シン・ヒョンウ、キム・ヒョン、イ・カンジュン
目的:アルツハイマー病 (AD) の発症に脳由来神経栄養因子 (BDNF) などの神経栄養因子が関与している可能性については、多くの研究が行われてきました。私たちは、血清中の BDNF レベルの低下が認知機能の低下と関連している可能性があるという仮説を立てました。この仮説を検証するために、AD および軽度認知障害 (MCI) の患者と正常対照群の血清中の BDNF レベルの差を調べました。
方法:この研究には、AD 患者 56 名、MCI 患者 29 名、および健康な対照群 24 名が参加しました。合計 109 名の被験者が、血清 BDNF レベルを評価するために採血に同意しました。血清 BDNF レベルは、酵素結合免疫吸着測定法 (ELISA) を使用して測定されました。
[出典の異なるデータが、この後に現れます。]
Carbohydrate-active enzymes of one genome, by CAZy family (locus or protein name [GenBank protein]).
Glycoside Hydrolases (GH) in 15 proteins; GlycosylTransferases (GT) in 21 proteins; Carbohydrate Esterases (CE) in 3 proteins; Carbohydrate-Binding Modules (CBM) in 2 proteins

GH1 (1): HB27c_P0045 [QMV32085.1]
GH2 (2): HB27c_P0270 [QMV32310.1]; HB27c_P0268 [QMV32308.1]
GH13 (4): HB27c_C0113 [QMV30162.1]; HB27c_C1320 [QMV31338.1]; HB27c_C1236 [QMV31254.1]; HB27c_C0107 (GlgB) [QMV30156.1]
GH23 (1): HB27c_C1144 (MltF) [QMV31166.1]
GH31 (1): HB27c_P0269 [QMV32309.1]
GH36 (1): HB27c_P0076 [QMV32116.1]
GH57 (2): HB27c_C1888 [QMV31879.1]; HB27c_C1581 [QMV31590.1]
GH63 (1): HB27c_C0642 [QMV30673.1]
GH77 (1): HB27c_C0927 [QMV30953.1]
GH130 (1): HB27c_C0150 [QMV30196.1]
GT2 (5): HB27c_C0528 [QMV30564.1]; HB27c_C0300 [QMV30339.1]; HB27c_C0555 [QMV30590.1]; HB27c_P0065 [QMV32105.1]; HB27c_C0553 [QMV30588.1]
GT4 (7): HB27c_C0554 [QMV30589.1]; HB27c_C0557 [QMV30592.1]; HB27c_C0298 [QMV30337.1]; HB27c_C1431 [QMV31444.1]; HB27c_C0772 [QMV30802.1]; HB27c_C1429 [QMV31442.1]; HB27c_C0301 [QMV30340.1]
GT5 (1): HB27c_C2046 [QMV32032.1]
GT20 (1): HB27c_C0109 (OtsA) [QMV30158.1]
GT26 (1): HB27c_C0054 [QMV30104.1]
GT28 (1): HB27c_C0747 [QMV30777.1]
GT35 (1): HB27c_C0835 [QMV30865.1]
GT51 (1): HB27c_C0846 [QMV30876.1]
GT55 (1): HB27c_C0615 [QMV30648.1]
GT119 (2): HB27c_C0907 [QMV30933.1]; HB27c_C0746 (FtsW) [QMV30776.1]
CE4 (1): HB27c_C0551 [QMV30586.1]
CE9 (1): HB27c_P0026 [QMV32066.1]
CE14 (1): HB27c_C0866 [QMV30895.1]
CBM50+CBM50 (1): HB27c_C1773 [QMV31771.1]
CBM50+CBM50+CBM50 (1): HB27c_C0373 [QMV30411.1]

Together, these records describe Thermus thermophilus HB27c.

結果: MCI 群は AD 群と比較して BDNF レベルが高かった (p=0.027)。しかし、AD 群または MCI 群とコントロール群の間には有意差は認められなかった。MMSE-K スコアと血清 BDNF レベルの間には有意な相関が認められた。しかし、AD 群、MCI 群、コントロール群のいずれにおいても、BDNF 血清濃度は年齢や教育レベルと有意な相関は認められなかった。
結論:私たちのデータは、MCI の被験者の血清 BDNF レベルが上昇していることを示唆しており、前臨床段階で BDNF がアップレギュレーションされるという仮説を裏付けています。BDNF レベルは高齢者の認知機能低下の病態生理に関与している可能性があります。